= Jeremiah Burrell =

American lawyer and judge

Jeremiah Murry Burrell (September 1, 1815 – October 1, 1856) was a lawyer and judge in western Pennsylvania, of whom three areas were named for.

In 1835, he started his career as a lawyer in the Westmoreland County seat of Greensburg, and around 1839 bought the rights to the newspaper, Pennsylvania Argus, which he used to promote his political views as editor. He was receiving national attention for his fiery debates by the early 1840s.

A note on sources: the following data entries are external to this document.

# Sphingolipid metabolism - Xylanimonas cellulosilytica
KEGG pathway xce00600
Organism: Xylanimonas cellulosilytica (Prokaryotes > Bacteria > Actinomycetota > Xylanimonas)
Class: Metabolism > Lipid metabolism

[Reactions]
* Digalactosylceramide => Galactosylceramide. Digalactosylceramide + H2O <=> Galactosylceramide + D-Galactose (R04019, EC 3.2.1.22). Catalysed by alpha-galactosidase: Xcel_0260, Xcel_2118, Xcel_2915.
* Lactosylceramide => Glucosylceramide. Lactosylceramide + H2O <=> Glucosylceramide + D-Galactose (R03355, EC 3.2.1.23). Catalysed by beta-galactosidase: Xcel_0920.
* Gangliotriaosylceramide-II3 sulfate => Lactosylceramide sulfate. Gangliotriaosylceramide-II3 sulfate + H2O <=> Lactosylceramide sulfate + N-Acetyl-D-galactosamine (R12963, EC 3.2.1.52). Catalysed by hexosaminidase: Xcel_2737.
* Globoside => alpha-D-Galactosyl-(1->4)-beta-D-galactosyl-(1->4)-beta-D-glucosyl-(1<->1)-ceramide. alpha-D-Galactosyl-(1->4)-beta-D-galactosyl-(1->4)-beta-D-glucosyl-(1<->1)-ceramide + N-Acetyl-D-galactosamine <=> Globoside + H2O (R04184, EC 3.2.1.52). Catalysed by hexosaminidase: Xcel_2737.
* alpha-D-Galactosyl-(1->4)-beta-D-galactosyl-(1->4)-beta-D-glucosyl-(1<->1)-ceramide => Lactosylceramide. alpha-D-Galactosyl-(1->4)-beta-D-galactosyl-(1->4)-beta-D-glucosyl-(1<->1)-ceramide + H2O <=> D-Galactose + Lactosylceramide (R03618, EC 3.2.1.22). Catalysed by alpha-galactosidase: Xcel_0260, Xcel_2118, Xcel_2915.
* N-Acetyl-D-galactosaminyl-(N-acetylneuraminyl)-D-galactosyl-D-glucosylceramide => GM3. N-Acetyl-D-galactosaminyl-(N-acetylneuraminyl)-D-galactosyl-D-glucosylceramide + H2O <=> GM3 + N-Acetyl-D-galactosamine (R04586, EC 3.2.1.52). Catalysed by hexosaminidase: Xcel_2737.
* GA2 => Lactosylceramide. GA2 + H2O <=> Lactosylceramide + N-Acetyl-D-galactosamine (R03492, EC 3.2.1.52). Catalysed by hexosaminidase: Xcel_2737.
Worm-GEM: Fatty acid desaturation (even-chain)
Organism: Caenorhabditis elegans
12 reactions and 5 genes.

reaction | equation | compartment | EC | gene rule | PMID
stearoyl-CoA 9-desaturase (myristoyl-CoA) | H+ + myristoyl-CoA + NADPH + O2 -> (9E)-tetradecenoyl-CoA + 2 H2O + NADP+ | cytosol | 1.14.19.1 | fat-5 or fat-6 or fat-7 | -
stearoyl-CoA 9-desaturase (myristoyl-CoA) | H+ + myristoyl-CoA + NADPH + O2 -> (7Z)-tetradecenoyl-CoA + 2 H2O + NADP+ | cytosol | 1.14.19.1 | fat-5 or fat-6 or fat-7 | -
stearoyl-CoA 9-desaturase (myristoyl-CoA) | H+ + myristoyl-CoA + NADPH + O2 -> 5-tetradecenoyl-CoA + 2 H2O + NADP+ | cytosol | 1.14.19.1 | fat-5 or fat-6 or fat-7 | -
stearoyl-CoA 9-desaturase (palmitoyl-CoA) | H+ + NADPH + O2 + palmitoyl-CoA -> 2 H2O + NADP+ + palmitoleoyl-CoA | cytosol | 1.14.19.1 | fat-5 or fat-6 or fat-7 | -
stearoyl-CoA 9-desaturase (palmitoyl-CoA) | H+ + NADPH + O2 + palmitoyl-CoA -> 7-hexadecenoyl-CoA + 2 H2O + NADP+ | cytosol | 1.14.19.1 | fat-5 or fat-6 or fat-7 | -
stearoyl-CoA 9-desaturase (stearoyl-CoA) | H+ + NADPH + O2 + stearoyl-CoA -> (13Z)-octadecenoyl-CoA + 2 H2O + NADP+ | cytosol | 1.14.19.1 | fat-5 or fat-6 or fat-7 | -
stearoyl-CoA 9-desaturase (stearoyl-CoA) | H+ + NADPH + O2 + stearoyl-CoA -> cis-vaccenoyl-CoA + 2 H2O + NADP+ | cytosol | 1.14.19.1 | fat-5 or fat-6 or fat-7 | -
stearoyl-CoA 9-desaturase (stearoyl-CoA) | H+ + NADPH + O2 + stearoyl-CoA -> 2 H2O + NADP+ + oleoyl-CoA | cytosol | 1.14.19.1 | fat-5 or fat-6 or fat-7 | -
fatty acid desaturase (oleoyl-CoA) | H+ + NADPH + O2 + oleoyl-CoA -> (6Z,9Z)-octadecadienoyl-CoA + 2 H2O + NADP+ | cytosol | 1.14.19.- | fat-3 or fat-4 | -
stearoyl-CoA 9-desaturase (stearoyl-CoA) | H+ + NADPH + O2 + stearoyl-CoA -> (9E)-octadecenoyl-CoA + 2 H2O + NADP+ | cytosol | 1.14.19.1 | fat-5 or fat-6 or fat-7 | -
stearoyl-CoA 9-desaturase (stearoyl-CoA) | H+ + NADPH + O2 + stearoyl-CoA -> (7Z)-octadecenoyl-CoA + 2 H2O + NADP+ | cytosol | 1.14.19.1 | fat-5 or fat-6 or fat-7 | -
fatty acid desaturase ((8Z,11Z)-eicosadienoyl-CoA) | (8Z,11Z)-eicosadienoyl-CoA + H+ + NADPH + O2 -> (5Z,8Z,11Z)-eicosatrienoyl-CoA + 2 H2O + NADP+ | cytosol | 1.14.19.- | fat-3 or fat-4 | -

By 1844, he was a surrogate debating for presidential candidate James K. Polk. He served three terms in the Pennsylvania House, until 1848,

He further continued his legal and political career as judge of the Tenth Judicial District of Pennsylvania in 1847, which he held until 1855.

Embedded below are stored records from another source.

Organism: Homo sapiens

Components:
TGFA (Protransforming growth factor alpha, UniProt P01135)
SPPL2A (Signal peptide peptidase-like 2A, UniProt Q8TCT8)

hu.MAP: huMAP3_02388.1
Evidence: machine learning method evidence used in automatic assertion (ECO:0008004)

Complex: Predicted complex SPPL2A-TGFA
Complex Portal accession: CPX-12312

On September 13, 1855, he was appointed judge of the Territorial District of Kansas by President Franklin Pierce, and arrived in court in December 1855, when he had to fight for the right to sit on the bench.

Burrell suffered from malaria, and returned to Greensburg in 1856. He later died of the sickness on October 1, 1856, aged 41.

Today, townships in Indiana County (Burrell), Armstrong County (Burrell), and Westmoreland County (Lower Burrell and Upper Burrell) bear his name.